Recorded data
##############################

Organism: Homo sapiens
Source: Harmonizome dataset CM4AI KOLF21J CRISPRi Gene Perturbation Atlas
Set type: gene perturbation
Association: gene-gene perturbation associations by differential expression of gene A following perturbation of gene B
Measurement: gene expression by RNA-seq

Increased expression (358):
ABCC3, OSGIN1, ECEL1, CYP4A11, LMO2, KCNJ1, KCNJ2, TRIL, NOL6, PPTC7, GDNF, LRG1, MED18, MORN2, TGFB2, ZNF233, CA4, MAP7D2, PDLIM4, TNK1, ABCC8, ADCYAP1R1, CFAP70, RELL2, SLC5A8,
CDH3, ADAMTS9, JAG2, NPR1, GPR162, CD1D, JUNB, PLIN1, SPINK6, CTHRC1, SYDE1, PRODH, FOXB1, ZNF30, ANG, LHX1, DGKG, SGCG, CAMK1G, PROM2, SMCO2, ELL3, HIGD1C, MAFK, FXYD7,
KAT2B, IRX5, ZNF619, R3HCC1, GPA33, SPON2, HMX2, SHISA7, PARP10, GLIS1, UMODL1, OR6A2, MROH6, ZBTB32, S100A2, HIPK4, BRICD5, MRO, CATSPERQ, TTC5, CLCN1, TMC1, BRPF1, GALNT9, SACM1L,
IRF2-DT, HAO2, OTOG, OTOA, LRRC75B, C2orf72, CAPN6, ADPRHL1, CCER2, PNLIPRP2, GBGT1, LMNTD2, TRIM38, NBPF10, DOK6, XKR5, FASTKD5, TMOD4, NFIX, FYB1, RPS21-DT, NOTCH2NLB, ACP4, H1-8, GARIN1B,
METTL25B, H4C2, RNF227, SLC49A3, WASHC1, SHISAL1, MYOCOS, HASPIN, ASDURF, TEDC1, TEPSIN, TBX10, HSH2D, FAM178B, ARHGAP9, LIX1, ACTA1, GLYCTK, KCNG2, PTPRN, PRB3, MTNR1A, SLC4A10, COX7A1, HINT3,
NKX3-1, HHEX, FSIP1, OVGP1, DSCAML1, CXCL16, RNF40, C4orf50, CNGA4, PYROXD1, ABHD15, C3, ADPRH, C7orf57, ZNF862, C1QTNF2, ZNF256, ESR1, TSPO, EID3, TLR8, RPL15, STYK1, SIX3, TMEM81,
DOCK8, PLA2G4B, FANK1, MAPT, UTS2B, ME3, TTYH2, ZNHIT2, NCR3LG1, MOB3C, CCDC159, LIME1, HLA-DOB, SMYD2, TMEM150A, ABCB4, ZNF385C, BAG4, ARL13A, GSAP, MXRA5, ARL11, ZKSCAN4, ZMYND12, VMAC,
APOBEC2, CCDC158, CTF1, EFCAB8, LYG1, PIH1D2, THTPA, SLCO2A1, TNFRSF25, CCDC74B, KRT222, HTR1E, ZNF548, F2RL3, SIT1, PEBP4, NDNF, CHI3L2, LYL1, TMEM130, RHPN1, XK, VILL, BRDT, CLC,
DYDC2, ZFAND2B, LIMCH1, PLET1, LRRC3, ICA1L, SHC2, GPNMB, GPRC6A, LY6G5C, C17orf100, KCNH3, AHRR, KCNH6, KCNA7, SLC8A3, ADM5, NOS2, ZNF829, ADRA1D, RPE, LAG3, NATD1, NTNG2, TAS2R46,
NR1D1, SLC17A3, ZPLD1, SYT7, TTC36, SAP30, FBXO15, EXD1, INSL6, NUTM2D, NUTM2G, TFIP11, PAOX, SHOX, INSM1, FZD1, SDS, IP6K3, ABHD6, MYO15A, AOC3, TXN2, RNF222, RAPGEF3, LY6G6D,
ANAPC5, RIBC2, FAT2, GNMT, SEMA7A, ZNF497, TIMP4, CTSO, RBM24, RAB42, ENKD1, HSDL2, FGF13, TSC22D4, AKNA, SUV39H1, TPT1, SLC35F5, CLMN, SSU72, HDAC1, PRKRIP1, TNFRSF12A, INKA2, PRDM14,
TRMT1, GRID2, FASTKD4, UBE2V1, SLC35B4, EIPR1, TSPYL1, TTC4, HNRNPA1, MACROD2, ODC1, KDM5B, ATP5IF1, RPL35, CCDC146, PLCL2, SCAF11, GFUS, WDR19, SLCO5A1, ZNF277, BECN1, IL1RAPL1, ERCC2, ARHGAP23,
MRPS34, FBLN1, NDUFA10, ALCAM, GOPC, PSMC5, SALL1, HIGD1A, PSMC3, NCBP3, PBRM1, TOMM7, SH3PXD2B, MYLIP, ESD, CNNM4, FBXL6, DNAJC30, MRPS14, SYT17, TOGARAM1, MED27, C5orf22, PHF6, SCRN3,
FBXO11, ZNF813, INPP5B, CHCHD5, DPM1, POLRMT, WIPF3, CCNP, SEMG1, MARCHF10, DORIP1, CTBP2, TSPEAR, SPATA18, ATP8B3, SARDH, PDGFRB, SFT2D2, JUN, UBC, SLC43A3, CA3, KCNQ4, EPHA3, TBCCD1,
IPO13, PRX, C3orf70, EVL, TOMM6, FARP2, MPST, COA8

Decreased expression (166):
DYRK2, ZNF706, PLCG1, MCAT, PSMA6, PTPRR, PEX6, PFKM, ERCC3, LASP1, LFNG, SDF2, MICB, SLCO6A1, DNAJB1, RALB, TRIM46, GPR141, PURG, USP32, ACADSB, POLN, PHF14, CDKL1, FKBP7,
SPC24, CABYR, USP4, FAM76A, CFAP92, MYH14, RHBDL3, TAP2, ELP4, TBC1D8B, RPUSD1, NANOS1, TSPOAP1, ZNF554, KRABD2, KIF25, ATG16L2, BFSP1, SPR, NUDT4B, VCF2, ACADS, SSPN, ASB2, PRRG3,
FAM174A, FBXW12, FAM124B, RUNDC1, TMEM229A, CTBS, GLIPR1L1, RFXANK, GOLGA1, DNER, HSD11B1L, PPP1R1C, FN3K, ADAM33, TNFSF11, SEPSECS, NPHP1, C22orf23, C4orf33, MGAT5B, KIF26A, ALPK1, NAT9, AOAH, RWDD2B,
CDC50B, CNBD1, RNASEH2C, SPTBN4, MYCBP2, LRRC4B, SIGIRR, SLC35C1, ENOX1, ZNF391, POLG, CAMK2N2, TMC5, IL20RB, ZNF658, ADAM9, FIG4, ANAPC4, CRYBG3, CCP110, C6orf120, TTC38, THAP8, DGCR6L, GALNT8,
TST, ATP6V0D1, BRAF, SSR1, SOX13, TMEM106A, SPPL2B, FBXO17, SMO, EML4, SNRNP48, SLC25A33, PAIP2B, RPGR, TMEM39B, SLC66A3, SELENOI, HDDC3, LPL, CIBAR1, MSRA, SNAPIN, ZDHHC6, ARHGAP10, ZNF564,
PIAS4, NT5DC1, CDC42BPB, MAGI3, LIPA, GUK1, SMTN, ATF5, UTF1, DDX60L, UBQLN2, MRNIP, CXXC1, SYCP2L, AFAP1L2, SYK, GORAB, MTG2, MAP3K14, HLA-DOA, COA5, HTR7, DSCC1, MAPK1IP1L, MAF,
LZTS1, GPN1, JAK2, ZNF655, MYBBP1A, PTOV1, CDK5RAP2, NIBAN2, TIMMDC1, TLE5, LUC7L2, DLG5, SF3B2, VAT1L, NFE2L2, EBAG9

Set: U2AF1
U2 small nuclear RNA auxiliary factor 1. This gene belongs to the splicing factor SR family of genes. U2 auxiliary factor, comprising a large and a small subunit, is a non-snRNP protein required for the binding of U2 snRNP to the pre-mRNA branch site. This gene encodes the small subunit which plays a critical role in both constitutive and enhancer-dependent RNA splicing by directly mediating interactions between the large subunit and proteins bound to the enhancers. Alternatively spliced transcript variants encoding different isoforms have been identified. [provided by RefSeq, Jul 2008] (NCBI Entrez Gene Database, 7307)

##############################

Within the data above, how many lines include the string "expression"? Answer with the number by itself.

> _RESPONSE TO THIS EXERCISE_: 4